Sinawi
Korean shamanic ensemble improvisation — multiple instruments improvising freely over a fixed rhythmic cycle, accelerating to ecstasy.
What it sounds like
Sinawi is a Korean shamanic ensemble form in which several instrumentalists improvise freely over a shared rhythmic cycle (jangdan). Core instruments include the haegeum bowed lute, the daegeum transverse bamboo flute, the piri double reed, the geomungo zither and the janggu hourglass drum. Each player follows their own line, but the cycle binds them. The texture sounds chaotic on a first pass but is structurally rigorous. Tempos accelerate and the ensemble climaxes in heightened, near-trance intensity.
How it came about
Sinawi originated in mudang shamanic ritual in the southern provinces of Korea — particularly Jeolla — where multiple musicians playing simultaneously was believed to summon and shape spiritual space. As shamanic practice declined under twentieth-century modernisation, sinawi was secularised onto the concert stage and recognised as Intangible Cultural Heritage. Chi Yeong-hee (1908-1980) and Han Beom-su were among the figures who carried the tradition into the recorded era.
What to listen for
Get the jangdan cycle into your body first — once the pulse is internal, the parallel improvisations stop sounding chaotic and start sounding contrapuntal. Trace how the players interact as the tempo escalates.

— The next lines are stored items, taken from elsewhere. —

- H2O [cytosol] + ATP [cytosol] + L-Valine [extracellular] → ADP [cytosol] + Phosphate [cytosol] + H+ [cytosol] + L-Valine [cytosol]. L-Valine-ABC transport (EC 3.6.3.22), encoded by (peg.234 and peg.235 and peg.236 and peg.237 and peg.251) or (peg.569 and peg.570 and peg.571 and peg.572).
- H+ [extracellular] + L-Valine [extracellular] ⇌ H+ [cytosol] + L-Valine [cytosol]. L-valine transport in via proton symport, encoded by peg.1697.
- H2O + O2 + Sarcosine → H2O2 + Glycine + Formaldehyde in the cytosol. Sarcosine:oxygen oxidoreductase (demethylating) (EC 1.5.3.1), encoded by peg.1026 or peg.1325 or (peg.4546 and peg.4547 and peg.4549).
- H2O [cytosol] + ATP [cytosol] + Ala-Leu [extracellular] → ADP [cytosol] + Phosphate [cytosol] + H+ [cytosol] + Ala-Leu [cytosol]. Dipeptide transport via ABC system (ala-leu) (EC 3.6.3.23, 3.A.1.5.-), encoded by peg.2339 or peg.4290 or (peg.866 and peg.867 and peg.868 and peg.869 and peg.870 and peg.872 and peg.873).
- H2O [cytosol] + ATP [cytosol] + Thyminose [extracellular] → ADP [cytosol] + Phosphate [cytosol] + H+ [cytosol] + Thyminose [cytosol]. Deoxyribose transport via ABC system (EC 3.6.3.17), encoded by peg.2260 and peg.2261 and peg.2262 and peg.2265.
- H2O [cytosol] + ATP [cytosol] + BET [extracellular] → ADP [cytosol] + Phosphate [cytosol] + H+ [cytosol] + BET [cytosol]. Betaine-ABC transport (EC 3.A.1.12.-), encoded by peg.12 or peg.1965 or (peg.3800 and peg.3801) or (peg.4648 and peg.4649 and peg.4650).
- Mg [extracellular] → Mg [cytosol]. magnesium transport in/out via permease (no H+) (EC 1.A.35.-.-), encoded by peg.3065 or peg.4806.
- NADPH + H+ + ALCTT ⇌ NADP + 2,3-Dihydroxy-isovalerate in the cytosol. 2,3-Dihydroxy-3-methylbutanoate:NADP+ oxidoreductase (isomerizing) (EC 1.1.1.86), encoded by peg.4716.
- H2O [cytosol] + ATP [cytosol] + Gly-Cys [extracellular] → ADP [cytosol] + Phosphate [cytosol] + Gly-Cys [cytosol]. Gly-Cys ABC transporters (EC 3.A.1.5.-), encoded by peg.2339 or peg.4290 or (peg.866 and peg.867 and peg.868 and peg.869 and peg.870 and peg.872 and peg.873).
- NADH [cytosol] + NADP [cytosol] + 2 H+ [extracellular] ⇌ NAD [cytosol] + NADPH [cytosol] + 2 H+ [cytosol]. NAD(P) transhydrogenase (EC 1.6.1.1), encoded by (peg.100 and peg.101 and peg.99) or peg.3592.
- H2O [cytosol] + ATP [cytosol] + L-methionine R-oxide [extracellular] → ADP [cytosol] + Phosphate [cytosol] + H+ [cytosol] + L-methionine R-oxide [cytosol]. L-methionine R-oxide transport via ABC system, encoded by (peg.1420 and peg.1421 and peg.1451) or peg.417 or (peg.429 and peg.430 and peg.431).
- H+ [extracellular] + Choline [extracellular] → H+ [cytosol] + Choline [cytosol]. choline transport via proton symport, encoded by peg.441 or peg.4651.
- H2O [cytosol] + ATP [cytosol] + L-Leucine [extracellular] → ADP [cytosol] + Phosphate [cytosol] + H+ [cytosol] + L-Leucine [cytosol]. L-Leucine-ABC transport (EC 3.6.3.22), encoded by (peg.234 and peg.235 and peg.236 and peg.237 and peg.251) or (peg.569 and peg.570 and peg.571 and peg.572 and peg.573).
- ATP + H+ + Lipoate ⇌ PPi + Lipoyl-AMP in the cytosol. ATP:lipoate adenylyltransferase (EC 2.7.7.63), encoded by peg.4169.
- H+ [extracellular] + HYXN [extracellular] ⇌ H+ [cytosol] + HYXN [cytosol]. Hypoxanthine ion-coupled transport, encoded by peg.1812 or peg.5058.
- H2O + NAD + HYXN ⇌ NADH + H+ + XAN in the cytosol. Xanthine:NAD+ oxidoreductase (EC 1.17.1.4), encoded by (peg.1549 and peg.2073 and peg.2074) or (peg.1897 and peg.1898).
- H+ [extracellular] + XAN [extracellular] ⇌ H+ [cytosol] + XAN [cytosol]. Xanthine ion-coupled transport (EC 2.A.40.-.-), encoded by peg.1779 or peg.2866 or peg.3447 or peg.3520.
- H2O + NAD + XAN ⇌ NADH + H+ + Urate in the cytosol. xanthine:NAD+ oxidoreductase (EC 1.17.1.4), encoded by (peg.1549 and peg.2073 and peg.2074) or (peg.1897 and peg.1898).
- PRPP + XAN → PPi + XMP in the cytosol. XMP:pyrophosphate phosphoribosyltransferase (EC 2.4.2.8), encoded by peg.4523.
- ATP + H2CO3 + AIR → ADP + Phosphate + H+ + 5'-Phosphoribosyl-4-carboxy-5-aminoimidazole in the cytosol. NCAIR synthetase and NCAIR mutase, encoded by peg.4571 and peg.4572.
- ADP [cytosol] + Phosphate [cytosol] + 4 H+ [extracellular] ⇌ H2O [cytosol] + ATP [cytosol] + 3 H+ [cytosol]. ATP synthase (four protons for one ATP) (EC 3.6.3.14), encoded by peg.4998 and peg.4999 and peg.5000 and peg.5001 and peg.5002 and peg.5003 and peg.5004 and peg.5005 and peg.5006.
- H2O [cytosol] + ATP [cytosol] + Vitamin B12 [extracellular] → ADP [cytosol] + Phosphate [cytosol] + H+ [cytosol] + Vitamin B12 [cytosol]. Vitamin ABC transport, encoded by peg.275 and peg.5347.
- ATP + D-Tagatose 6-phosphate ⇌ ADP + D-Tagatose 1,6-biphosphate in the cytosol. ATP:D-tagatose-6-phosphate 1-phosphotransferase (EC 2.7.1.11), encoded by peg.851.
- H2O + NAD + Imidazole acetaldehyde ⇌ NADH + 2 H+ + 4-Imidazoleacetate in the cytosol. Imidazole acetaldehyde:NAD+ oxidoreductase (EC 1.2.1.3), encoded by peg.1347 or peg.1508 or peg.2634 or peg.5094 or peg.5144 or peg.5328 or peg.5735.
- L-Serine [extracellular] + H+ [extracellular] ⇌ L-Serine [cytosol] + H+ [cytosol]. SERt2 (EC 2.A.42.-.-), encoded by peg.3325 or peg.976.
- H2O + NAD + gamma-glutamyl-gamma-butyraldehyde ⇌ NADH + 2 H+ + gamma-Glutamyl-GABA in the cytosol. rxn05126 (EC 1.2.1.-), encoded by peg.2207.
- H2O + NADP + gamma-glutamyl-gamma-butyraldehyde ⇌ NADPH + 2 H+ + gamma-Glutamyl-GABA in the cytosol. gamma-glutamyl-gamma aminobutyric acid dehydrogenase (EC 1.2.1.-), encoded by peg.2207.
- NADPH + 2 O2 + 2 NO ⇌ NADP + H+ + 2 Nitrate in the cytosol. nitric oxide, NADPH2:oxygen oxidoreductase (EC 1.14.12.17), encoded by peg.4243.
- NADH + 2 O2 + 2 NO ⇌ NAD + H+ + 2 Nitrate in the cytosol. nitric oxide, NAD(P)H2:oxygen oxidoreductase (EC 1.14.12.17), encoded by peg.4243.
- H+ [extracellular] + Nitrate [extracellular] ⇌ H+ [cytosol] + Nitrate [cytosol]. nitrate transport in via proton symport, encoded by peg.1884.
- 2 H+ + Nitrate → H2O + Nitrite in the cytosol. rxn00574, encoded by spontaneous.
- D-Glucose ⇌ D-Fructose in the cytosol. xylose isomerase (EC 5.3.1.5), encoded by peg.1500.
- H2O [cytosol] + ATP [cytosol] + K+ [extracellular] → ADP [cytosol] + Phosphate [cytosol] + H+ [cytosol] + K+ [cytosol]. Potassium ABC transporter (EC 3.6.3.10, 3.6.3.12, 7.2.2.d), encoded by peg.3968 and peg.3969 and peg.3970.
- 2 H+ [extracellular] + L-Malate [extracellular] ⇌ 2 H+ [cytosol] + L-Malate [cytosol]. Malate transport via proton symport (2 H), encoded by peg.4494.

If you only hear one thing
Chi Yeong-hee's Gyeonggi Sinawi (1973) is the standard reference. Best in a low-light, low-distraction setting.
Trivia
Sinawi improvisation is sometimes contrasted with jazz, but the constraint set is different — players are not free to do anything, they are free within learnt rules. Musicologists treat it as a textbook case of non-Western constrained improvisation.